Le procès d’Ikea France s’est ouvert ce lundi à Versailles. Pendant plusieurs années, la direction d’Ikea France est soupçonnée d’avoir recueilli des informations confidentielles sur des salariés mais aussi des candidats à l'embauche.
S’agissait-il d’une dérive de certains cadres ou au contraire d’un système validé par Ikea France ? La filiale française du géant suédois de l’ameublement est jugée à partir de ce lundi par le tribunal correctionnel de Versailles (Yvelines).
Selon Adel Amara, ancien syndicaliste chez Ikea, l’entreprise a une face cachée : "Quand je suis entré chez Ikea, on m’a vendu du rêve. "Oui chez Ikea, on est une grande famille, on se tutoie…" Mais ils ont oublié de me dire que chez Ikea, on vous espionne. Chez Ikea, on vous parlera mal. Chez Ikea, on n’aimera pas quand vous ferez des grèves. Tout ça, ils ne le disent pas."
Chez Ikea, on vous espionne
Instruite après une plainte du syndicat FO, l’affaire a été révélée par Le Canard Enchaîné et Mediapart en 2012. Face à la polémique, quatre hauts responsables d’Ikea France avaient été alors licenciés.
Des cadres auraient fait appel à des officines privées pour récupérer des informations confidentielles, notamment issues du STIC (système de traitement des infractions constatées), un fichier de police. Selon les termes du parquet de Versailles, l'instruction a dévoilé un "système d'espionnage" d'employés mais aussi de candidats à l'embauche, concernant l'ensemble du pays et notamment l'Île-de-France. Antécédents judiciaires, train de vie… D’après l’accusation, plusieurs centaines de personnes auraient été surveillées.

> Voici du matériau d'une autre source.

Isradipine Action Pathway (New) (SMP0126295, PW127886)

Organism: Homo sapiens
Category: Drug Action

Description:
Isradipine is a dihydropyridine calcium channel blocker used for the treatment of hypertension. Isradipine belongs to the dihydropyridine (DHP) class of calcium channel blockers (CCBs), the most widely used class of CCBs. It is structurally related to felodipine, nifedipine, and nimodipine and is the most potent calcium-channel blocking agent of the DHP class. Isradipine binds to calcium channels with high affinity and specificity and inhibits calcium flux into cardiac and arterial smooth muscle cells. Isradipine belongs to the dihydropyridine (DHP) class of calcium channel blockers (CCBs), the most widely used class of CCBs. There are at least five different types of calcium channels in Homo sapiens: L-, N-, P/Q-, R- and T-type. CCBs target L-type calcium channels, the major channel in muscle cells that mediates contraction. Similar to other DHP CCBs, isradipine binds directly to inactive calcium channels stabilizing their inactive conformation. Since arterial smooth muscle depolarizations are longer in duration than cardiac muscle depolarizations, inactive channels are more prevalent in smooth muscle cells. Alternative splicing of the alpha-1 subunit of the channel gives isradipine additional arterial selectivity. At therapeutic sub-toxic concentrations, isradipine has little effect on cardiac myocytes and conduction cells. Some side effects of using isradipine may include headache, dizziness, flushing, and tiredness.

Proteins:
Myosin light chain kinase, smooth muscle (MYLK, Q15746); Voltage-dependent L-type calcium channel subunit beta-1 (CACNB1, Q02641); Voltage-dependent L-type calcium channel subunit alpha-1C (CACNA1C, Q13936); Myosin light chain 3 (MYL3, P08590); Inositol 1,4,5-trisphosphate receptor type 1 (ITPR1, Q14643); Voltage-dependent calcium channel subunit alpha-2/delta-1 (CACNA2D1, P54289); Calmodulin; Kinase

Genes in the diagram:
PPP1CB, CALM1

Compounds and other labels in the diagram:
Activation; Calcium; Inhibition; Isradipine; Magnesium; Manganese; Protein

References:
PMID 29126136, PMID 16751108, PMID 15858400, PMID 3417683, PMID 3357795, PMID 2789520, PMID 10198165, PMID 8575746, PMID 9160829, PMID 6385987, PMID 7925473, PMID 12508121, PMID 2843813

Ikea France risque une amende de plus de trois millions d’euros
"C’est un système qui a dégénéré, explique Me Sofiane Hakiki, avocat des parties civiles. Et les personnes qui animaient ce système se sont senties toutes-puissantes. Et donc dès qu’il y avait un litige, que ça soit avec un salarié ou un client, ils se sentaient dans la possibilité d'enquêter sur ces personnes. Finalement, dans ce système-là, dans le mode de fonctionnement d’Ikea, à partir du moment où vous leur reprochiez quelque chose, ils pouvaient enquêter sur vous."
Sur le banc des prévenus, une quinzaine de personnes – dont deux anciens PDG, des directeurs de magasins mais également des fonctionnaires de police – comparaissent. Ikea France, en tant que personne morale, est aussi poursuivie. L’avocat de la société, Me Emmanuel Daoud, réfute de son côté l’existence d’un "système institutionnalisé d’espionnage généralisé, avec des instructions qui ont été données pour exploiter ce genre de fichiers de façon industrielle". "Ça ne correspond pas à la réalité", affirme l’avocat.
Ça ne correspond pas à la réalité
On compte 74 parties civiles. Les prévenus, eux, auront entre autres à répondre des chefs de collecte et divulgation illicite d'informations personnelles, violation du secret professionnel ou encore de recel de ces délits. De quoi exposer certains à une peine maximale de 10 ans de prison.
Le géant suédois risque une amende de plus de trois millions d’euros. Dans ce procès, qui doit durer jusqu'au 2 avril, l’image de l’entreprise est également en jeu.